Content starts
Reactions with no subsystem in Tindallia californiensis APO
Subsystem of EMBL GEMs Tindallia californiensis APO, a genome-scale metabolic model of Tindallia californiensis APO. It holds 14 reactions and 12 genes.

reaction | equation | compartment | EC | gene rule | PMID
ALCD3: Alcohol dehydrogenase (propanol) | NAD+ + 1-Propanol <-> H+ + NADH + Propanal | cytosol | 1.1.1.202 | WP_093314745.1 | -
ALCD4y: Alcohol dehydrogenase (butanol) NADP depnedent | NADP+ + Butanol -> Butanal + H+ + NADPH | cytosol | 1.1.1, 1.1.1.-, 1.1.1.1 | WP_093314386.1 | -
AOR_CL: Acetaldehyde:ferredoxin oxidoreductase | Acetaldehyde + H2O + Ferredoxin (oxidized form 4:2) -> Acetate + 3 H+ + Ferredoxin (reduced form 4:2) | cytosol | - | WP_093312830.1 | -
POR_2: Pyruvate synthase | CoA + Pyruvate + Ferredoxin (oxidized form 4:2) <-> Acetyl-CoA + CO2 + H+ + Ferredoxin (reduced form 4:2) | cytosol | - | WP_093310464.1 | -
ASR2: Arsenate reductase (thioredoxin) | Arsenate + Reduced thioredoxin -> Arsenite + H2O + Oxidized thioredoxin | cytosol | 1.20.4.4 | WP_093310876.1 | -
CPPPGOAN2_1: Oxygen Independent coproporphyrinogen-III oxidase | 2 S-Adenosyl-L-methionine + Coproporphyrinogen III + 2 NADPH + 2 Ferredoxin (oxidized form 4:2) -> 2 CO2 + 2 5'-Deoxyadenosine + 2 H+ + 2 L-Methionine + 2 NADP+ + Protoporphyrinogen IX + 2 Ferredoxin (reduced form 4:2) | cytosol | - | WP_093310222.1 | -
Growth: Biomass reaction | 0.000215957 10-Formyltetrahydrofolate + 0.497466 L-Alanine + 0.000215957 S-Adenosyl-L-methionine + 0.286451 L-Arginine + 0.233442 L-Asparagine + 0.233442 L-Aspartate + 52.4155 ATP + 0.00504062 Calcium + 0.00504062 Chloride + 0.000557809 CoA + 9.68419e-05 Co2+ + 0.129292 CTP + 0.000686609 Cu2+ + 0.0886878 L-Cysteine + 0.0253397 DATP + 0.0261638 DCTP + 0.0261638 DGTP + 0.0253397 DTTP + 0.000215957 FAD + 0.00650293 Fe2+ + 0.00756142 Fe3+ + 0.254849 L-Glutamine + 0.254849 L-Glutamate + 0.59329 Glycine + 0.208303 GTP + 47.0666 H2O + 0.0917461 L-Histidine + 0.281354 L-Isoleucine + 0.189029 Potassium + 0.436303 L-Leucine + 0.332324 L-Lysine + 0.148832 L-Methionine + 0.00840103 Magnesium + 0.000215957 5,10-Methylenetetrahydrofolate + 0.000669178 Mn2+ + 9.68419e-05 Menaquinol 8 + 0.00177318 NAD+ + 0.000432883 NADP+ + 0.179414 L-Phenylalanine + 0.214074 L-Proline + 0.000215957 Pyridoxal 5'-phosphate + 0.000215957 Riboflavin + 0.208977 L-Serine + 0.004201 Sulfate + 0.000215957 5,6,7,8-Tetrahydrofolate + 0.000215957 Thiamine diphosphate + 0.245675 L-Threonine + 0.0550478 L-Tryptophan + 0.133541 L-Tyrosine + 0.0968419 Undecaprenyl-diphospho-N-acetylmuramoyl-(N-acetylglucosamine)-L-ala-D-glu-meso-2,6-diaminopimeloyl-D-ala-D-ala + 0.139553 UTP + 0.409798 L-Valine + 0.000330231 Zinc -> 52.2462 ADP + 52.2462 H+ + 52.242 Phosphate + 0.749462 Diphosphate | cytosol | - | - | -
CYSLY3: Cysteine lyase (nadph) | L-Cysteine + H+ + NADPH -> L-Alanine + Hydrogen sulfide + NADP+ | cytosol | - | WP_093314977.1 | -
HACD1_2: 3 hydroxyacyl CoA dehydrogenase  acetoacetyl CoA | Acetoacetyl-CoA + H+ + NADH <-> NAD+ + S 3 Hydroxybutyryl CoA | cytosol | - | WP_093311517.1 | -
ECOAH1_2: 3 hydroxyacyl CoA dehydratase  3 hydroxybutanoyl CoA | S 3 Hydroxybutyryl CoA <-> Crotonoyl-CoA + H2O | cytosol | - | - | -
ICH: IMP cyclohydrolase | 5-Formamido-1-(5-phospho-D-ribosyl)imidazole-4-carboxamide -> H2O + IMP | cytosol | 3.5.4.10 | WP_093311659.1 | -
KARA1i: Acetohydroxy acid isomeroreductase | (S)-2-Acetolactate + H+ + NADPH -> (R)-2,3-Dihydroxy-3-methylbutanoate + NADP+ | cytosol | 1.1.1.86 | WP_093310810.1 | -
NCTPPRT: Nicotinate phosphoribosyltransferase | Nicotinate D-ribonucleotide + Diphosphate <-> H+ + Nicotinate + 5-Phospho-alpha-D-ribose 1-diphosphate | cytosol | - | WP_093314028.1 | -
PGK_1: Phosphoglycerate kinase | 3-Phospho-D-glyceroyl phosphate + ADP <-> 3-Phospho-D-glycerate + ATP | cytosol | - | WP_093310511.1 | -

Genes: WP_093314745.1, WP_093314386.1, WP_093312830.1, WP_093310876.1, WP_093310222.1, WP_093314977.1, WP_093311517.1, WP_093311659.1, WP_093310810.1, WP_093314028.1, WP_093310511.1, WP_093310464.1
52. Phosphatidate phosphatase (n-C18:1) (PAPA181)
   H2O + 1,2-dioctadec-11-enoyl-sn-glycerol 3-phosphate => 1,2-Diacyl-sn-glycerol (dioctadec-11-enoyl, n-C18:1) + Phosphate  (cytosol)

53. Diacylglycerol kinase (n-C18:1) (DAGK181)
   1,2-Diacyl-sn-glycerol (dioctadec-11-enoyl, n-C18:1) + ATP => ADP + H+ + 1,2-dioctadec-11-enoyl-sn-glycerol 3-phosphate  (cytosol)
   Genes: WP_093082358.1

54. Glycerol-3-phosphate dehydrogenase (NAD) (G3PD1), EC 1.1.1.94
   Glycerol 3-phosphate + Nicotinamide adenine dinucleotide <=> Dihydroxyacetone phosphate + H+ + Nicotinamide adenine dinucleotide - reduced  (cytosol)
   Genes: WP_093088388.1 or WP_093089004.1 or WP_093089378.1

55. Lysophospholipase L2 (2-acylglycerophosphotidate, n-C18:1) (LPLIPAL2A181)
   2-octadec-11-enoyl-sn-glycerol 3-phosphate + H2O => Glycerol 3-phosphate + 2 H+ + Octadecenoate (n-C18:1)  (cytosol)

56. Lysophospholipase L2 (2-acylglycerophosphoethanolamine, n-C16:0) (LPLIPAL2E160), EC 3.1.1.5
   2-Acyl-sn-glycero-3-phosphoethanolamine (n-C16:0) + H2O => Sn-Glycero-3-phosphoethanolamine + H+ + Hexadecanoate (n-C16:0)  (cytosol)
   Genes: WP_093084373.1

57. Glycerophosphodiester phosphodiesterase (Glycerophosphoethanolamine) (GPDDA2), EC 3.1.4.46
   Sn-Glycero-3-phosphoethanolamine + H2O => Ethanolamine + Glycerol 3-phosphate + H+  (cytosol)
   Genes: WP_093074611.1 or WP_093086554.1

58. 2-acyl-glycerophospho-ethanolamine acyltransferase (n-C16:0) (2AGPEAT160), EC 2.3.1.40
   2-Acyl-sn-glycero-3-phosphoethanolamine (n-C16:0) + ATP + Hexadecanoate (n-C16:0) => AMP + Phosphatidylethanolamine (dihexadecanoyl, n-C16:0) + Diphosphate  (cytosol)
   Genes: WP_093075732.1 or WP_093077029.1

59. 2-acyl-glycerophospho-glycerol acyltransferase (n-C16:0) (2AGPGAT160)
   2-Acyl-sn-glycero-3-phosphoglycerol (n-C16:0) + ATP + Hexadecanoate (n-C16:0) => AMP + Phosphatidylglycerol (dihexadecanoyl, n-C16:0) + Diphosphate  (cytosol)
   Genes: WP_093075732.1 or WP_093077029.1

60. Lysophospholipase L2 (2-acylglycerophosphoethanolamine, n-C16:1) (LPLIPAL2E161)
   2-Acyl-sn-glycero-3-phosphoethanolamine (n-C16:1) + H2O => Sn-Glycero-3-phosphoethanolamine + H+ + Hexadecenoate (n-C16:1)  (cytosol)

61. Lysophospholipase L2 (2-acylglycerophosphoethanolamine, n-C18:0) (LPLIPAL2E180), EC 3.1.1.5
   2-Acyl-sn-glycero-3-phosphoethanolamine (n-C18:0) + H2O => Sn-Glycero-3-phosphoethanolamine + H+ + Octadecanoate (n-C18:0)  (cytosol)
   Genes: WP_093084373.1

62. 2-acyl-glycerophospho-ethanolamine acyltransferase (n-C18:0) (2AGPEAT180), EC 2.3.1.40
   2-Acyl-sn-glycero-3-phosphoethanolamine (n-C18:0) + ATP + Octadecanoate (n-C18:0) => AMP + Phosphatidylethanolamine (dioctadecanoyl, n-C18:0) + Diphosphate  (cytosol)
   Genes: WP_093075732.1 or WP_093077029.1

63. 2-acyl-glycerophospho-glycerol acyltransferase (n-C18:0) (2AGPGAT180)
   2-Acyl-sn-glycero-3-phosphoglycerol (n-C18:0) + ATP + Octadecanoate (n-C18:0) => AMP + Phosphatidylglycerol (dioctadecanoyl, n-C18:0) + Diphosphate  (cytosol)
   Genes: WP_093075732.1 or WP_093077029.1

64. Lysophospholipase L2 (2-acylglycerophosphoglycerol, n-C12:0) (LPLIPAL2G120)
   2-Acyl-sn-glycero-3-phosphoglycerol (n-C12:0) + H2O => Dodecanoate (n-C12:0) + Glycerophosphoglycerol + H+  (cytosol)

65. Glycerophosphodiester phosphodiesterase (Glycerophosphoglycerol) (GPDDA4), EC 3.1.4.46
   Glycerophosphoglycerol + H2O => Glycerol + Glycerol 3-phosphate + H+  (cytosol)

66. Lysophospholipase L2 (2-acylglycerophosphoglycerol, n-C14:0) (LPLIPAL2G140)
   2-Acyl-sn-glycero-3-phosphoglycerol (n-C14:0) + H2O => Glycerophosphoglycerol + H+ + Tetradecanoate (n-C14:0)  (cytosol)

67. 2-acyl-glycerophospho-ethanolamine acyltransferase (n-C14:0) (2AGPEAT140)
   2-Acyl-sn-glycero-3-phosphoethanolamine (n-C14:0) + ATP + Tetradecanoate (n-C14:0) => AMP + Phosphatidylethanolamine (ditetradecanoyl, n-C14:0) + Diphosphate  (cytosol)
   Genes: WP_093075732.1 or WP_093077029.1

68. 2-acyl-glycerophospho-glycerol acyltransferase (n-C14:0) (2AGPGAT140)
   2-Acyl-sn-glycero-3-phosphoglycerol (n-C14:0) + ATP + Tetradecanoate (n-C14:0) => AMP + Phosphatidylglycerol (ditetradecanoyl, n-C14:0) + Diphosphate  (cytosol)
   Genes: WP_093075732.1 or WP_093077029.1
Content ends
_Exercise goal_
A complete answer lists every line of the listing above that holds the word "hydroxyacyl".

_Response_
HACD1_2: 3 hydroxyacyl CoA dehydrogenase  acetoacetyl CoA | Acetoacetyl-CoA + H+ + NADH <-> NAD+ + S 3 Hydroxybutyryl CoA | cytosol | - | WP_093311517.1 | -
ECOAH1_2: 3 hydroxyacyl CoA dehydratase  3 hydroxybutanoyl CoA | S 3 Hydroxybutyryl CoA <-> Crotonoyl-CoA + H2O | cytosol | - | - | -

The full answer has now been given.